Обескураженный романтик вытаращился на меня и остолбенел, будто на его глазах я зарезал и съел младенца. К господствующим общественным ценностям Тревожный Магистрант относится как к непререкаемым истинам и даже представить не может, что ему “разрешается” иметь по их поводу личное мнение. Такой же трепетный пиетет он питает к инстанциям, организациям и людям, наделенным каким-либо авторитетом. К профессору Басаду – в первую очередь.
Мелкий подхалимаж, заискивающие улыбки, угодливое поддакивание и готовность залиться смехом при легчайшем намеке на шутку. А профессор Басад постоянно дрючит его без всяких причин – чисто для забавы. Конечно, Магистрант сам напрашивается. Но Шмуэль настолько к нему жесток, что каждый из нас троих, несмотря на субординацию, уже пытался урезонить профессора.
Все впустую. Минимум раз в день перед обедом профессор Басад заходит, с порога пинает Тревожного Магистранта и лишь затем приступает к ритуальному омовению рук. Для него эта издевательская профилактика уже превратилась в неотъемлемую часть церемонии приготовления к приему пищи. Своеобразная методика возбуждения аппетита и стимуляции желудочно-кишечного тракта.

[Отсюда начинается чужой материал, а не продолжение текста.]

Organism: Mus musculus
Source: Rat Genome Database disease ontology annotations
Evidence codes: ISO sequence orthology

Genes annotated directly (1):
- Suz12 (SUZ12 polycomb repressive complex 2 subunit): ISO from OMIM; ISO from ClinVar PMID:25741868

Disease: Imagawa-Matsumoto Syndrome
A disease characterized by variable pre- and postnatal overgrowth; dysmorphic features including postnatal macrocephaly, prominent forehead, round face, hypertelorism, downslanting palpebral fissures, and low and broad nasal bridge; and variable musculoskeletal abnormalities.
Identifier: DOID:9001800
Synonyms: IMMAS; SUZ12-RELATED CONDITION; SUZ12-RELATED DISORDERS
Parent terms: is a Neurodevelopmental Disorders; is a Musculoskeletal Abnormalities
# Base excision repair - Thermoproteus uzoniensis
KEGG pathway tuz03410
Organism: Thermoproteus uzoniensis (Prokaryotes > Archaea > Thermoproteota > Thermoproteus)
Class: Genetic Information Processing > Replication and repair

Genes
  TUZN_0394: DNA-(apurinic or apyrimidinic site) lyase [K10773; EC 3.2.2.-, 4.2.99.18]
  TUZN_0602: proliferating-cell nuclear antigen (PCNA) [K04802]
  TUZN_0224: proliferating cell nuclear antigen PcnA [K04802]
  TUZN_0820: flap endonuclease-1 [K04799; EC 3.1.-.-]
  TUZN_1611: ATP-dependent DNA ligase [K10747; EC 6.5.1.1, 6.5.1.6, 6.5.1.7]
  TUZN_1818: phage SPO1 DNA polymerase-related protein [K21929; EC 3.2.2.27]
  TUZN_2114: uracil-DNA glycosylase superfamily protein [K21929; EC 3.2.2.27]
  TUZN_1923: Xylose isomerase domain protein TIM barrel [K01151; EC 3.1.21.2]
  TUZN_1049: phosphoesterase, DHHA1 [K07462; EC 3.1.-.-]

Заправский Ученый совсем иной. Зовут его Ор, он безмятежно спокоен, в любой ситуации сохраняет чувство юмора и имеет привычку заменять существительные в предложениях словосочетанием “fuckin' shit”[i]. Особенно забавно в таком изложении звучат описания экспериментов. В полдень Ор неизменно медитирует. Прямо посреди нашего бедлама надевает наушники, закрывает глаза и отключается.
Еще Заправский Ученый любит во время работы издавать разнообразные звуки. Я, кстати, тоже сам с собой разговариваю, охаю, мычу, кряхчу. Будто не на клавиатуре печатаю, а дрова колю. И он точно так же. Мы с ним сидим плечом к плечу, и наш бурный научно-исследовательский процесс сопровождается бессвязным двухголосым звуковым рядом.
Ор тоже подтрунивает над Магистрантом. Каждый приступ смятения нашего коллеги он встречает чем-нибудь еще более циничным, чем я. Порой это несколько отрезвляет Тревожного Магистранта, и тогда он рассыпается в благодарностях. По его словам, мы помогаем ему сохранять остатки мужской натуры. И он просит продолжать, чтобы не дать ему окончательно размякнуть.
Теперь о том, почему я прозвал Ора “Заправским Ученым”. Этот эпизод произошел как-то под конец дня, когда суета уже улеглась, труженики науки стряхнули послеобеденный анабиоз, отделались от будничных хлопот, и их помыслы воспаряют ввысь – прочь от досужих дум к чертогам цитадели истинных знаний и мудрости.